I’ve spent much of the last 24 hours trying to undo what the Russians have done. For many people who have tried to access my website with a mobile device, they have been surprised with porn that’s impossible to unsee. Tasteless. Not erotic at all. Icky.

The particular hack is pretty well known. Sucuri, a well-respected computer security and malware detection and prevention company, explained it on their blog a couple weeks ago. After I post this blog, I’m hiring them to clean my site and then monitor it for the next year at least. Hopefully, that will save the eyes of my dozen or so loyal readers.

I don’t understand the purpose of this hack at all. There are no ads on the porn. Just picture after picture. What do they get out of the redirect? Is it just thumbing their nose at America? “You sanction us for taking Crimea, we direct random blog readers to porn. Take that!” (It helps to say it with a Boris Badenov accent.) Is it hacking because they can? Do they send you to a site they hope you will love and then join at some elite level? I can’t imagine what horrors await an elite member of the site I was linked to. It probably borders on illegality.

Seriously. Tell me what they get out of it. I really want to know.

3 thoughts on “I’ve been hacked

  1. I don’t understand why anyone does those kinds of things. It just boggles the mind. I also don’t understand why people send out spam. Really, what is the netting you?

    1. With spam, I think some people reply and they get money out of it. It’s hard to believe that someone would think the UN really does have $8.2 million in an account for them, but it must work to some degree. The porn hack, though? I don’t understand it.

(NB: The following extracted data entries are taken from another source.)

Organism: Mus musculus
Source: Enrichr library Allen Brain Atlas 10x scRNA 2021
Set type: marker genes of a cell type
Resource: https://portal.brain-map.org/

Up-regulated or higher (129):
- 2210016L21Rik (RIKEN cDNA 2210016L21 gene)
- 9330158H04Rik (RIKEN cDNA 9330158H04 gene)
- A230077H06Rik (RIKEN cDNA A230077H06 gene)
- Abhd11 (abhydrolase domain containing 11)
- Acaca (acetyl-Coenzyme A carboxylase alpha)
- Acer3 (alkaline ceramidase 3)
- Ache (acetylcholinesterase)
- Acsl1 (acyl-CoA synthetase long-chain family member 1)
- Adgrg6 (adhesion G protein-coupled receptor G6)
- Aff2 (AF4/FMR2 family, member 2)
- Aimp1 (aminoacyl tRNA synthetase complex-interacting multifunctional protein 1)
- Arrb1 (arrestin, beta 1)
- Atp1b3 (ATPase, Na+/K+ transporting, beta 3 polypeptide)
- AW554918 (expressed sequence AW554918)
- Bbs9 (Bardet-Biedl syndrome 9)
- Bex4 (brain expressed X-linked 4)
- Cct2 (chaperonin containing TCP1 subunit 2)
- Cct4 (chaperonin containing TCP1 subunit 4)
- Cct5 (chaperonin containing TCP1 subunit 5)
- Chrm2 (cholinergic receptor, muscarinic 2, cardiac)
- Col25a1 (collagen, type XXV, alpha 1)
- Crebl2 (cAMP responsive element binding protein-like 2)
- Ctla4 (cytotoxic T-lymphocyte-associated protein 4)
- Ctxn2 (cortexin 2)
- Cygb (cytoglobin)
- Dclk2 (doublecortin-like kinase 2)
- Dap3 (death associated protein 3)
- Dtd1 (D-tyrosyl-tRNA deacylase 1)
- Dusp26 (dual specificity phosphatase 26)
- Eef1a1 (eukaryotic translation elongation factor 1 alpha 1)
- Eef1b2 (eukaryotic translation elongation factor 1 beta 2)
- Eif3e (eukaryotic translation initiation factor 3, subunit E)
- Erp29 (endoplasmic reticulum protein 29)
- Fam110b (family with sequence similarity 110, member B)
- Fam184a (family with sequence similarity 184, member A)
- Focad (focadhesin)
- Frmd3 (FERM domain containing 3)
- Gabrg1 (gamma-aminobutyric acid type A receptor subunit gamma 1)
- Gfod2 (glucose-fructose oxidoreductase domain containing 2)
- Gfpt1 (glutamine fructose-6-phosphate transaminase 1)
- Ghr (growth hormone receptor)
- Gm1604a (predicted gene 1604A)
- Gm27241
- Gm38505 (predicted gene, 38505)
- Gm40271 (predicted gene, 40271)
- Gm40841 (predicted gene, 40841)
- Gm44511
- Gm45846
- Gng4 (guanine nucleotide binding protein (G protein), gamma 4)
- Gpr88 (G-protein coupled receptor 88)
- Grb10 (growth factor receptor bound protein 10)
- Gsdme (gasdermin E)
- Gucy1a1 (guanylate cyclase 1, soluble, alpha 1)
- Hdac4 (histone deacetylase 4)
- Hs3st5 (heparan sulfate (glucosamine) 3-O-sulfotransferase 5)
- Igbp1 (immunoglobulin (CD79A) binding protein 1)
- Ino80dos (INO80 complex subunit D, opposite strand)
- Itfg2 (integrin alpha FG-GAP repeat containing 2)
- Kantr (Kdm5c adjacent non-coding transcript)
- Klhl32 (kelch-like 32)
- Letm2 (leucine zipper-EF-hand containing transmembrane protein 2)
- Limk2 (LIM domain kinase 2)
- Marchf4 (membrane associated ring-CH-type finger 4)
- Minar2 (membrane integral NOTCH2 associated receptor 2)
- Mthfd2l (methylenetetrahydrofolate dehydrogenase (NADP+ dependent) 2-like)
- Mturn (maturin, neural progenitor differentiation regulator homolog (Xenopus))
- Mxra7 (matrix-remodelling associated 7)
- Myl6b (myosin, light polypeptide 6B)
- Nagk (N-acetylglucosamine kinase)
- Ndufc2 (NADH:ubiquinone oxidoreductase subunit C2)
- Nfs1 (nitrogen fixation gene 1 (S. cerevisiae))
- Nop53 (NOP53 ribosome biogenesis factor)
- Nos1 (nitric oxide synthase 1, neuronal)
- Pmm1 (phosphomannomutase 1)
- Pmvk (phosphomevalonate kinase)
- Polr1c (polymerase (RNA) I polypeptide C)
- Pou3f2 (POU domain, class 3, transcription factor 2)
- Prkar2b (protein kinase, cAMP dependent regulatory, type II beta)
- Prmt2 (protein arginine N-methyltransferase 2)
- Prune2 (prune homolog 2)
- Prxl2b (peroxiredoxin like 2B)
- Psmb1 (proteasome (prosome, macropain) subunit, beta type 1)
- Psmb4 (proteasome (prosome, macropain) subunit, beta type 4)
- Pxk (PX domain containing serine/threonine kinase)
- Pxylp1 (2-phosphoxylose phosphatase 1)
- Rab39a (RAB39A, member RAS oncogene family)
- Rabac1 (Rab acceptor 1 (prenylated))
- Rack1 (receptor for activated C kinase 1)
- Rarb (retinoic acid receptor, beta)
- Resp18 (regulated endocrine-specific protein 18)
- Retreg1 (reticulophagy regulator 1)
- Rims4 (regulating synaptic membrane exocytosis 4)
- Rpl13a (ribosomal protein L13A)
- Rpl23a (ribosomal protein L23A)
- Rpl36al (ribosomal protein L36A-like)
- Rpl7a-ps5 (ribosomal protein L7A, pseudogene 5)
- Rps13 (ribosomal protein S13)
- Rps6ka2 (ribosomal protein S6 kinase A2)
- Rtraf (RNA transcription, translation and transport factor)
- S100a10 (S100 calcium binding protein A10 (calpactin))
- Scn9a (sodium channel, voltage-gated, type IX, alpha)
- Sdf2 (stromal cell derived factor 2)
- Sfrp1 (secreted frizzled-related protein 1)
- Sfxn1 (sideroflexin 1)
- Sh3gl3 (SH3-domain GRB2-like 3)
- Skint6 (selection and upkeep of intraepithelial T cells 6)
- Slc25a5 (solute carrier family 25 (mitochondrial carrier, adenine nucleotide translocator), member 5)
- Slc39a6 (solute carrier family 39 (metal ion transporter), member 6)
- Slc4a4 (solute carrier family 4 (anion exchanger), member 4)
- Slc9a6 (solute carrier family 9 (sodium/hydrogen exchanger), member 6)
- Snhg12 (small nucleolar RNA host gene 12)
- Snx21 (sorting nexin family member 21)
- Sox1 (SRY (sex determining region Y)-box 1)
- Sox2 (SRY (sex determining region Y)-box 2)
- Sp9 (trans-acting transcription factor 9)
- Stim1 (stromal interaction molecule 1)
- Syn3 (synapsin III)
- Tcp1 (t-complex protein 1)
- Tent5a (terminal nucleotidyltransferase 5A)
- Tmem117 (transmembrane protein 117)
- Tox3 (TOX high mobility group box family member 3)
- Trpm3 (transient receptor potential cation channel, subfamily M, member 3)
- Tspyl2 (TSPY-like 2)
- Use1 (unconventional SNARE in the ER 1 homolog (S. cerevisiae))
- Vat1 (vesicle amine transport 1)
- Vstm2b (V-set and transmembrane domain containing 2B)
- Zcchc12 (zinc finger, CCHC domain containing 12)
- Zfp622 (zinc finger protein 622)
- Znrf2 (zinc and ring finger 2)

Down-regulated or lower (43):
- Prickle2 (prickle planar cell polarity protein 2)
- Slc8a1 (solute carrier family 8 (sodium/calcium exchanger), member 1)
- Kcnh7 (potassium voltage-gated channel, subfamily H (eag-related), member 7)
- Khdrbs3 (KH domain containing, RNA binding, signal transduction associated 3)
- Csmd1 (CUB and Sushi multiple domains 1)
- Rgs7 (regulator of G protein signaling 7)
- Oip5os1 (Opa interacting protein 5, opposite strand 1)
- Nlgn1 (neuroligin 1)
- Lrp1b (low density lipoprotein-related protein 1B)
- Sorbs2 (sorbin and SH3 domain containing 2)
- Nefl (neurofilament, light polypeptide)
- Arpp21 (cyclic AMP-regulated phosphoprotein, 21)
- Camkv (CaM kinase-like vesicle-associated)
- Lrrtm3 (leucine rich repeat transmembrane neuronal 3)
- Kcnq3 (potassium voltage-gated channel, subfamily Q, member 3)
- Mef2c (myocyte enhancer factor 2C)
- Tub (TUB bipartite transcription factor)
- Nol4 (nucleolar protein 4)
- Tmeff2 (transmembrane protein with EGF-like and two follistatin-like domains 2)
- Elmod1 (ELMO/CED-12 domain containing 1)
- Ldb2 (LIM domain binding 2)
- Slc24a2 (solute carrier family 24 (sodium/potassium/calcium exchanger), member 2)
- Grm5 (glutamate receptor, metabotropic 5)
- Ptprj (protein tyrosine phosphatase receptor type J)
- Gabra1 (gamma-aminobutyric acid type A receptor subunit alpha 1)
- Trim9 (tripartite motif-containing 9)
- Thrb (thyroid hormone receptor beta)
- Glp2r (glucagon-like peptide 2 receptor)
- Scn1b (sodium channel, voltage-gated, type I, beta)
- Lrrc4c (leucine rich repeat containing 4C)
- Dab1 (disabled 1)
- Gas7 (growth arrest specific 7)
- Nrg3os (neuregulin 3, opposite strand)
- Mir9-2hg (Mir9-2 host gene)
- Matk (megakaryocyte-associated tyrosine kinase)
- Cyria (CYFIP related Rac1 interactor A)
- B3galt1 (UDP-Gal:betaGlcNAc beta 1,3-galactosyltransferase, polypeptide 1)
- Camk2a (calcium/calmodulin-dependent protein kinase II alpha)
- Yaf2 (YY1 associated factor 2)
- Msra (methionine sulfoxide reductase A)
- Setbp1 (SET binding protein 1)
- Sgcz (sarcoglycan zeta)
- Prickle1 (prickle planar cell polarity protein 1)

Gene list: Mouse 62 Sst Chodl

  2. Porn is something that fires people up – either through concupiscence or ire. If they can get you to click that link, they have you. That might mean sending you to an advertising partner (for which they get paid), getting you to pay for something (which doesn’t have to be porn), or installing some variety of malware which can lead to more of the same, or even take over your computer silently to capture your bank login information.